В начале апреля 1917 года мы расстались с ним навсегда. В день моего отъезда из Петербурга он устроил огромное собрание в Михайловском театре, на котором он выступал с «культурным» призывом о какой-то «Академии свободных наук», потащил и меня с Шаляпиным туда. Выйдя на сцену, сказал: «Товарищи, среди нас такие-то…» Собрание очень бурно нас приветствовало, но оно было уже такого состава, что это не доставило мне большого удовольствия.

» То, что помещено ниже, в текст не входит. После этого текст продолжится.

Organism: Prasinoderma coloniale
Source: MapMan bin assignment (PLAZA 5.0)

ATPase component SYD/BRM/MINU (2):
PRCOL_00001825 PRCOL_00004212

Component SWI3 (1):
PRCOL_00002532

Component SWP73 (2):
PRCOL_00005342, PRCOL_00005473

MapMan bin: Chromatin organisation > nucleosome remodeling > SWI/SNF chromatin remodeling complexes > core modules
Identifier: 12.4.1.1
Parent terms: is a Chromatin organisation > nucleosome remodeling > SWI/SNF chromatin remodeling complexes
Child terms with annotated genes: Chromatin organisation > nucleosome remodeling > SWI/SNF chromatin remodeling complexes > core modules > ATPase component SYD/BRM/MINU (2); Chromatin organisation > nucleosome remodeling > SWI/SNF chromatin remodeling complexes > core modules > component SWI3 (1); Chromatin organisation > nucleosome remodeling > SWI/SNF chromatin remodeling complexes > core modules > component SWP73 (2)
# Multi-process regulation > UPR (Unfolded Protein Response) signalling > S1P/S2P-bZIP17/28 pathway > transcription factor protease (S1P)

Organism: Trochodendron aralioides
Source: MapMan bin assignment (PLAZA 5.0)

Genes assigned to this bin (1):
- TAR383G1084

Identifier: 27.11.2.1
Parent terms: is a Multi-process regulation > UPR (Unfolded Protein Response) signalling > S1P/S2P-bZIP17/28 pathway
Glycine, serine and threonine metabolism in Frateuria aurantia DSM 6220
Subsystem of EMBL GEMs Frateuria aurantia DSM 6220, a genome-scale metabolic model of Frateuria aurantia DSM 6220. It holds 3 reactions and 3 genes.
The model file names no subsystems; reactions are grouped by the subsystem or pathway that their identifiers have in BiGG, VMH, KEGG or MetaCyc.

- Betaine aldehyde + H2O + NAD+ → Glycine betaine + 2 H+ + NADH in the cytosol. Betaine-aldehyde dehydrogenase (EC 1.2.1.8), encoded by WP_014403230.1.
- Hydrogen sulfide + L-Serine → L-Cysteine + H2O in the cytosol. L-cysteine (EC 4.2.1.22), encoded by WP_014404323.1.
- L-Serine → H+ + Pyruvate + Ammonia in the cytosol. SER AL (EC 4.3.1.19), encoded by WP_014401677.1.
Organism: Citrobacter arsenatis. Proteins placed by automatic annotation (unreviewed entries).

Member: 6-carboxytetrahydropterin synthase (EC 4.1.2.50). Genes: queD (E1B03_21115, A0A4P6WP30)
  7,8-dihydroneopterin 3'-triphosphate + H2O = 6-carboxy-5,6,7,8-tetrahydropterin + triphosphate + acetaldehyde + 2 H(+) [RHEA:27966]
Member: 7-carboxy-7-deazaguanine synthase (EC 4.3.99.3). Genes: queE (E1B03_21170, A0A4P6WP34)
  6-carboxy-5,6,7,8-tetrahydropterin + H(+) = 7-carboxy-7-carbaguanine + NH4(+) [RHEA:27974]
Member: 7-cyano-7-deazaguanine synthase (EC 6.3.4.20). Genes: queC (E1B03_06960, A0A4P6WKQ7)
  7-carboxy-7-carbaguanine + NH4(+) + 2 ATP = 7-cyano-7-carbaguanine + 2 AMP + 2 diphosphate + 2 H(+) [RHEA:27982]

Pathway: 7-cyano-7-deazaguanine biosynthesis (purine metabolism) in Citrobacter arsenatis.
Organism: Candidatus Nitrosopelagicus brevis. Proteins placed by automatic annotation (unreviewed entries).

Member: 7-carboxy-7-deazaguanine synthase (EC 4.3.99.3). Genes: queE (A7X95_02075, A0A0A7V1C6)
  6-carboxy-5,6,7,8-tetrahydropterin + H(+) = 7-carboxy-7-carbaguanine + NH4(+) [RHEA:27974]

Pathway: 7-cyano-7-deazaguanine biosynthesis (purine metabolism) in Candidatus Nitrosopelagicus brevis.
7-cyano-7-deazaguanine biosynthesis in Nitrosomonas nitrosa

Class: Purine metabolism. Proteins placed by automatic annotation (unreviewed entries).

Member: 6-carboxytetrahydropterin synthase (EC 4.1.2.50). Genes: SAMN05421880_103102 (A0A1I4M3J7)
  7,8-dihydroneopterin 3'-triphosphate + H2O = 6-carboxy-5,6,7,8-tetrahydropterin + triphosphate + acetaldehyde + 2 H(+) [RHEA:27966]
Member: 7-carboxy-7-deazaguanine synthase (EC 4.3.99.3). Genes: queE (SAMN05421880_12250, A0A1I4S456)
  6-carboxy-5,6,7,8-tetrahydropterin + H(+) = 7-carboxy-7-carbaguanine + NH4(+) [RHEA:27974]
Member: 7-cyano-7-deazaguanine synthase (EC 6.3.4.20). Genes: queC (SAMN05421880_12251, A0A1I4S4A6)
  7-carboxy-7-carbaguanine + NH4(+) + 2 ATP = 7-cyano-7-carbaguanine + 2 AMP + 2 diphosphate + 2 H(+) [RHEA:27982]
7-cyano-7-deazaguanine biosynthesis in Solitalea canadensis DSM 3403

Class: Purine metabolism. Proteins placed by automatic annotation (unreviewed entries).

Member: 6-carboxytetrahydropterin synthase (EC 4.1.2.50). Genes: Solca_4285 (H8KM93), Solca_1428 (H8KVK9)
  7,8-dihydroneopterin 3'-triphosphate + H2O = 6-carboxy-5,6,7,8-tetrahydropterin + triphosphate + acetaldehyde + 2 H(+) [RHEA:27966]
Member: 7-carboxy-7-deazaguanine synthase (EC 4.3.99.3). Genes: queE (Solca_1904, H8KQU3)
  6-carboxy-5,6,7,8-tetrahydropterin + H(+) = 7-carboxy-7-carbaguanine + NH4(+) [RHEA:27974]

Потом мы с ним, Шаляпиным и А. Н. Бенуа отправились в ресторан «Медведь». Было ведёрко с зернистой икрой, было много шампанского… Когда я уходил, он вышел за мной в коридор, много раз крепко обнял меня, крепко поцеловал…
Вскоре после захвата власти большевиками он приехал в Москву, остановился у своей жены Екатерины Павловны, и она сказала мне по телефону: «Алексей Максимович хочет поговорить с вами». Я ответил, что говорить нам теперь не о чем, что я считаю наши отношения с ним навсегда кончеными.
1936
Его Высочество
Разбирая свои бумаги, нашёл пакет с пометкой: «Пётр Александров».
В пакете — пачка писем ко мне «Петра Александрова», затем рукопись его наброска «Одиночество», книжечка рассказов («Пётр Александров. Сон. Париж, 1921 год») и еще вырезка из парижской социалистической газеты «Дни» — статья М. А. Алданова, посвящённая его кончине: он провёл остаток своей жизни в эмиграции и умер на пятьдесят шестом году от рождения, в скоротечной чахотке.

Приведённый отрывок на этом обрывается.